What to do: Down to the last line, the material below should be reproduced exactly.

——————

- trimethylamine [extracellular space] <=> trimethylamine [periplasm]. trimethylamine diffusion extracellular to periplasm, no gene assigned.
- Tolcapone N-Acetyl Amino Glucuronide [extracellular space] <=> Tolcapone N-Acetyl Amino Glucuronide [periplasm]. Tolcapone N-Acetyl Amino Glucuronide diffusion extracellular to periplasm, no gene assigned.
- H+ [periplasm] + Tolcapone N-Acetyl Amino Glucuronide [periplasm] => H+ [cytosol] + Tolcapone N-Acetyl Amino Glucuronide [cytosol]. Glucuronate transport in via proton symport Tolcapone N-Acetyl Amino Glucuronide, periplasmatic, no gene assigned.
- Tolcapone N-Acetyl Amino Metabolite [cytosol] => Tolcapone N-Acetyl Amino Metabolite [periplasm]. beta-glucuronidase reaction product export Tolcapone N-Acetyl Amino Metabolite, periplasmatic, no gene assigned.
- Tolcapone N-Acetyl Amino Metabolite [extracellular space] <=> Tolcapone N-Acetyl Amino Metabolite [periplasm]. Tolcapone N-Acetyl Amino Metabolite diffusion extracellular to periplasm, no gene assigned.
- Tolcapone Amine Glucuronide [extracellular space] <=> Tolcapone Amine Glucuronide [periplasm]. Tolcapone Amine Glucuronide diffusion extracellular to periplasm, no gene assigned.
- H+ [periplasm] + Tolcapone Amine Glucuronide [periplasm] => H+ [cytosol] + Tolcapone Amine Glucuronide [cytosol]. Glucuronate transport in via proton symport Tolcapone Amine Glucuronide, periplasmatic, no gene assigned.
- Tolcapone Amine Derivative [cytosol] => Tolcapone Amine Derivative [periplasm]. beta-glucuronidase reaction product export Tolcapone Amine Derivative, periplasmatic, no gene assigned.
- Tolcapone Amine Derivative [extracellular space] <=> Tolcapone Amine Derivative [periplasm]. Tolcapone Amine Derivative diffusion extracellular to periplasm, no gene assigned.
- Tolcapone 3-Beta-D-Glucuronide [extracellular space] <=> Tolcapone 3-Beta-D-Glucuronide [periplasm]. Tolcapone 3-Beta-D-Glucuronide diffusion extracellular to periplasm, no gene assigned.
- H+ [periplasm] + Tolcapone 3-Beta-D-Glucuronide [periplasm] => H+ [cytosol] + Tolcapone 3-Beta-D-Glucuronide [cytosol]. Glucuronate transport in via proton symport Tolcapone 3-Beta-D-Glucuronide, periplasmatic, no gene assigned.
- Tolcapone [cytosol] => Tolcapone [periplasm]. beta-glucuronidase reaction product export Tolcapone?Ñ?è, periplasmatic, no gene assigned.
- Tolcapone [extracellular space] <=> Tolcapone [periplasm]. Tolcapone?Ñ?è diffusion extracellular to periplasm, no gene assigned.
- Tempol Hydroxylamine [cytosol] => Tempol Hydroxylamine [periplasm]. beta-glucuronidase reaction product export Tempol Hydroxylamine, periplasmatic, no gene assigned.
- Tempol Hydroxylamine [extracellular space] <=> Tempol Hydroxylamine [periplasm]. Tempol Hydroxylamine diffusion extracellular to periplasm, no gene assigned.
- Tempol 1-O-Glucuronide And 4-O-Glucoside [extracellular space] <=> Tempol 1-O-Glucuronide And 4-O-Glucoside [periplasm]. Tempol 1-O-Glucuronide And 4-O-Glucoside diffusion extracellular to periplasm, no gene assigned.
- H+ [periplasm] + Tempol 1-O-Glucuronide And 4-O-Glucoside [periplasm] => H+ [cytosol] + Tempol 1-O-Glucuronide And 4-O-Glucoside [cytosol]. Glucuronate transport in via proton symport Tempol 1-O-Glucuronide And 4-O-Glucoside, periplasmatic, no gene assigned.
- Tempol 4-O-Glucuronide [extracellular space] <=> Tempol 4-O-Glucuronide [periplasm]. Tempol 4-O-Glucuronide diffusion extracellular to periplasm, no gene assigned.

——————

Solution to this problem:
- trimethylamine [extracellular space] <=> trimethylamine [periplasm]. trimethylamine diffusion extracellular to periplasm, no gene assigned.
- Tolcapone N-Acetyl Amino Glucuronide [extracellular space] <=> Tolcapone N-Acetyl Amino Glucuronide [periplasm]. Tolcapone N-Acetyl Amino Glucuronide diffusion extracellular to periplasm, no gene assigned.
- H+ [periplasm] + Tolcapone N-Acetyl Amino Glucuronide [periplasm] => H+ [cytosol] + Tolcapone N-Acetyl Amino Glucuronide [cytosol]. Glucuronate transport in via proton symport Tolcapone N-Acetyl Amino Glucuronide, periplasmatic, no gene assigned.
- Tolcapone N-Acetyl Amino Metabolite [cytosol] => Tolcapone N-Acetyl Amino Metabolite [periplasm]. beta-glucuronidase reaction product export Tolcapone N-Acetyl Amino Metabolite, periplasmatic, no gene assigned.
- Tolcapone N-Acetyl Amino Metabolite [extracellular space] <=> Tolcapone N-Acetyl Amino Metabolite [periplasm]. Tolcapone N-Acetyl Amino Metabolite diffusion extracellular to periplasm, no gene assigned.
- Tolcapone Amine Glucuronide [extracellular space] <=> Tolcapone Amine Glucuronide [periplasm]. Tolcapone Amine Glucuronide diffusion extracellular to periplasm, no gene assigned.
- H+ [periplasm] + Tolcapone Amine Glucuronide [periplasm] => H+ [cytosol] + Tolcapone Amine Glucuronide [cytosol]. Glucuronate transport in via proton symport Tolcapone Amine Glucuronide, periplasmatic, no gene assigned.
- Tolcapone Amine Derivative [cytosol] => Tolcapone Amine Derivative [periplasm]. beta-glucuronidase reaction product export Tolcapone Amine Derivative, periplasmatic, no gene assigned.
- Tolcapone Amine Derivative [extracellular space] <=> Tolcapone Amine Derivative [periplasm]. Tolcapone Amine Derivative diffusion extracellular to periplasm, no gene assigned.
- Tolcapone 3-Beta-D-Glucuronide [extracellular space] <=> Tolcapone 3-Beta-D-Glucuronide [periplasm]. Tolcapone 3-Beta-D-Glucuronide diffusion extracellular to periplasm, no gene assigned.
- H+ [periplasm] + Tolcapone 3-Beta-D-Glucuronide [periplasm] => H+ [cytosol] + Tolcapone 3-Beta-D-Glucuronide [cytosol]. Glucuronate transport in via proton symport Tolcapone 3-Beta-D-Glucuronide, periplasmatic, no gene assigned.
- Tolcapone [cytosol] => Tolcapone [periplasm]. beta-glucuronidase reaction product export Tolcapone?Ñ?è, periplasmatic, no gene assigned.
- Tolcapone [extracellular space] <=> Tolcapone [periplasm]. Tolcapone?Ñ?è diffusion extracellular to periplasm, no gene assigned.
- Tempol Hydroxylamine [cytosol] => Tempol Hydroxylamine [periplasm]. beta-glucuronidase reaction product export Tempol Hydroxylamine, periplasmatic, no gene assigned.
- Tempol Hydroxylamine [extracellular space] <=> Tempol Hydroxylamine [periplasm]. Tempol Hydroxylamine diffusion extracellular to periplasm, no gene assigned.
- Tempol 1-O-Glucuronide And 4-O-Glucoside [extracellular space] <=> Tempol 1-O-Glucuronide And 4-O-Glucoside [periplasm]. Tempol 1-O-Glucuronide And 4-O-Glucoside diffusion extracellular to periplasm, no gene assigned.
- H+ [periplasm] + Tempol 1-O-Glucuronide And 4-O-Glucoside [periplasm] => H+ [cytosol] + Tempol 1-O-Glucuronide And 4-O-Glucoside [cytosol]. Glucuronate transport in via proton symport Tempol 1-O-Glucuronide And 4-O-Glucoside, periplasmatic, no gene assigned.
- Tempol 4-O-Glucuronide [extracellular space] <=> Tempol 4-O-Glucuronide [periplasm]. Tempol 4-O-Glucuronide diffusion extracellular to periplasm, no gene assigned.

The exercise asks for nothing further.